# TASK OBJECTIVE
In how many lines of the listing below does "Erucoyl" appear? Give only the figure.

# THE INPUT

De Novo Triacylglycerol Biosynthesis TG(20:3(5Z,8Z,11Z)/22:1(13Z)/22:6(4Z,7Z,10Z,13Z,16Z,19Z)) (SMP0023203, PW024078)

Organism: Homo sapiens
Category: Metabolic

Description
A triglyceride (TG, triacylglycerol, TAG, or triacylglyceride) is an ester derived from glycerol and three fatty acids. Triglycerides are the main constituents of body fat in humans and other animals, as well as vegetable fat. They are also present in the blood to enable the bidirectional transference of adipose fat and blood glucose from the liver, and are a major component of human skin oils. (Wikipedia) De novo biosynthesis of triglycerides is also known as the phosphatidic acid pathway, and it is mainly associated with the liver and adipose tissue. All membrane-localized enzymes are coloured dark green in the image. First, dihydroxyacetone phosphate (or glycerone phosphate) from glycolysis is used by the cytosolic enzyme glycerol-3-phosphate dehydrogenase [NAD(+)] to synthesize sn-glycerol 3-phosphate. Second, the mitochondrial outer membrane enzyme glycerol-3-phosphate acyltransferase esterifies an acyl-group to the sn-1 position of sn-glycerol 3-phosphate to form 1-acyl-sn-glycerol 3-phosphate (lysophosphatidic acid or LPA). The next three steps are localized to the endoplasmic reticulum membrane. The enzyme 1-acyl-sn-glycerol-3-phosphate acyltransferase converts LPA into phosphatidic acid (1,2-diacyl-sn-glycerol 3-phosphate) by esterifying an acyl-group to the sn-2 position of the glycerol backbone. Next, magnesium-dependent phosphatidate phosphatase catalyzes the conversion of phosphatidic acid into diacylglycerol. Last, the enzyme diacylglycerol O-acyltransferase synthesizes triacylglycerol from diacylglycerol and a fatty acyl-CoA.

Steps
1. NADH + Dihydroxyacetone phosphate + Hydrogen Ion => NAD + Glycerol 3-phosphate; enzyme: Glycerol-3-phosphate dehydrogenase [NAD(+)], cytoplasmic (GPD1)
2. Meadoyl-CoA + Glycerol 3-phosphate => Coenzyme A + LPA(20:3(5Z,8Z,11Z)/0:0); enzyme: Glycerol-3-phosphate acyltransferase 1, mitochondrial (GPAM)
3. LPA(20:3(5Z,8Z,11Z)/0:0) + Erucoyl-CoA => Coenzyme A + PA(20:3(5Z,8Z,11Z)/22:1(13Z)); enzyme: 1-acyl-sn-glycerol-3-phosphate acyltransferase alpha (AGPAT1)
4. Water + PA(20:3(5Z,8Z,11Z)/22:1(13Z)) => Phosphate + DG(20:3(5Z,8Z,11Z)/22:1(13Z)/0:0); enzyme: Phosphatidate phosphatase LPIN1 (LPIN1)
5. Docosahexaenoyl-CoA + DG(20:3(5Z,8Z,11Z)/22:1(13Z)/0:0) => Coenzyme A + TG(20:3(5Z,8Z,11Z)/22:1(13Z)/22:6(4Z,7Z,10Z,13Z,16Z,19Z)); enzyme: Diacylglycerol O-acyltransferase 1 (DGAT1)

Linked pathways
Glycolysis via Dihydroxyacetone phosphate

Proteins
Glycerol-3-phosphate acyltransferase 1, mitochondrial (GPAM, Q9HCL2); Glycerol-3-phosphate dehydrogenase [NAD(+)], cytoplasmic (GPD1, P21695); 1-acyl-sn-glycerol-3-phosphate acyltransferase alpha (AGPAT1, Q99943); Diacylglycerol O-acyltransferase 1 (DGAT1, O75907); Phosphatidate phosphatase LPIN1 (LPIN1, Q14693)

Metabolites
Coenzyme A; DG(20:3(5Z,8Z,11Z)/22:1(13Z)/0:0); Dihydroxyacetone phosphate; Docosahexaenoyl-CoA; Erucoyl-CoA; Glycerol 3-phosphate; Hydrogen Ion; LPA(20:3(5Z,8Z,11Z)/0:0); Meadoyl-CoA; NAD; NADH; PA(20:3(5Z,8Z,11Z)/22:1(13Z)); Phosphate; TG(20:3(5Z,8Z,11Z)/22:1(13Z)/22:6(4Z,7Z,10Z,13Z,16Z,19Z)); Water

References
PMID 18238778, PMID 21873652, PMID 16214399, PMID 8944226, PMID 24549054, PMID 7772607, PMID 14702039, PMID 17974005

# EXERCISE RESPONSE
2